Certaines coopératives ont lancé des programmes d’épargne financière ; d’autres organisent des sessions de formation sur la manipulation du mercure, la négociation des prix et même la comptabilité de base. Les femmes s’engagent également dans le mentorat entre pairs, aidant les nouvelles arrivantes à se familiariser rapidement avec les techniques minières et à s’orienter vers les autorités locales. 

 

Au-delà de l’or : investir dans les générations futures 

Les avantages ne se limitent pas aux femmes elles-mêmes. Nombre d’entre elles investissent leurs revenus dans l’éducation et  l’acquisition de biens pour leurs enfants. Dans les camps où travaillent les femmes, des écoles et des cliniques ont commencé à voir le jour, certaines financées par les revenus de l’exploitation minière. 

 

«Autrefois, je vendais des tomates à un poste-frontière », explique Rose Phiri, une ancienne commerçante devenue mineure. “Aujourd’hui, ma fille est à l’université. C’est le pouvoir d’un peu d’or et de beaucoup de détermination. 

 

Plusieurs coopératives soutiennent désormais des groupes d’études après l’école et des comptes d’épargne pour les jeunes, semant ainsi les graines d’une mobilité économique générationnelle. 

Les femmes mineures ouvrent également la voie à la participation des jeunes générations de manière plus sûre et plus intelligente. Les jeunes femmes et les jeunes filles, qui voient souvent leurs mères diriger des coopératives, apprennent non seulement la valeur du travail acharné, mais aussi comment diriger une entreprise, gérer l’argent et prendre des décisions stratégiques. 

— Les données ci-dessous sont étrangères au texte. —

242619.8 (emmamglass/PATHGENN): Primary bile acid biosynthesis
Organism: Porphyromonas gingivalis W83
5 reactions and 1 gene.
The model file names no subsystems; reactions are grouped by the subsystem or pathway that their identifiers have in BiGG, VMH, KEGG or MetaCyc.

- 7alpha,25-Dihydroxycholesterol + NAD <-> 7alpha,25-Dihydroxy-4-cholesten-3-one + NADH + H+ in the cytosol. cholest-5-ene-3beta,7alpha,25-triol:NAD+ 3-oxidoreductase (EC 1.1.1.181), encoded by pcre:NCTC12858_01299.
- 7alpha-Hydroxycholesterol + NAD <-> 7alpha-Hydroxycholest-4-en-3-one + NADH + H+ in the cytosol. 3beta-hydroxy-delta5-C27-steroid oxidoreductase (EC 1.1.1.181), encoded by pcre:NCTC12858_01299.
- 3beta,7alpha-Dihydroxy-5-cholestenoate + NAD <-> 7alpha-Hydroxy-3-oxo-4-cholestenoate + NADH + H+ in the cytosol. 3beta,7alpha-dihydroxy-5-cholestenoate:NAD+ 3-oxidoreductase (EC 1.1.1.181), encoded by pcre:NCTC12858_01299.
- 7alpha,27-Dihydroxycholesterol + NAD <-> 7alpha,26-Dihydroxy-4-cholesten-3-one + NADH + H+ in the cytosol. 7alpha,27-dihydroxycholesterol:NAD+ 3-oxidoreductase (EC 1.1.1.181), encoded by pcre:NCTC12858_01299.
- (24S)-Cholest-5-ene-3beta,7alpha,24-triol + NAD <-> 7alpha,24-Dihydroxy-4-cholesten-3-one + NADH + H+ in the cytosol. (24S)-cholest-5-ene-3beta,7alpha,24-triol:NAD+ 3-oxidoreductase (EC 1.1.1.181), encoded by pcre:NCTC12858_01299.
One subsystem of Path2Models BMID000000142817, a genome-scale metabolic model of Helicobacter pylori Rif2: 1 reaction and 1 gene.
The model assigns no subsystems; reactions are grouped by the KEGG pathway of their KEGG reaction. Arrows are two-way because the pipeline did not curate directions.

- 2-Hydroxy-5-methyl-cis,cis-muconate ⇌ 5-methyl-2-oxo-3-hexene-1,6-dioate in the intracellular. 2-Hydroxy-5-methyl-cis,cis-muconate 2-Oxo-5-methyl-cis-muconate isomerase (EC 5.3.2.-), encoded by C730_04760. KEGG R05389.

Subsystem: Xylene degradation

Certains projets axés sur les jeunes à Penhalonga et à Gwanda comprennent désormais des programmes de mentorat pour les filles de mineures, qui les orientent vers des carrières dans les STIM, le journalisme et l’éducation financière. Ces investissements façonnent une génération autonome et entreprenante. 

 

Renforcement des systèmes : qui apporte son soutien ? 

Des changements positifs se produisent à plusieurs niveaux. La Zimbabwe Women’s Microfinance Bank accorde désormais des prêts aux femmes travaillant dans l’industrie extractive, y compris aux migrantes. La Zimbabwe School of Mines (l’école des mines du Zimbabwe) a mis en place une formation de proximité pour les travailleurs informels et transfrontaliers. 

Les ONG et les partenaires du développement lancent des kits à outils pour une exploitation minière sûre et des centres de ressources intelligents en matière de genre. Des projets pilotes menés par l’OIM et l’ONU Femmes explorent la possibilité de créer des cartes d’identité régionales pour les mineurs et des cliniques d’aide juridique. 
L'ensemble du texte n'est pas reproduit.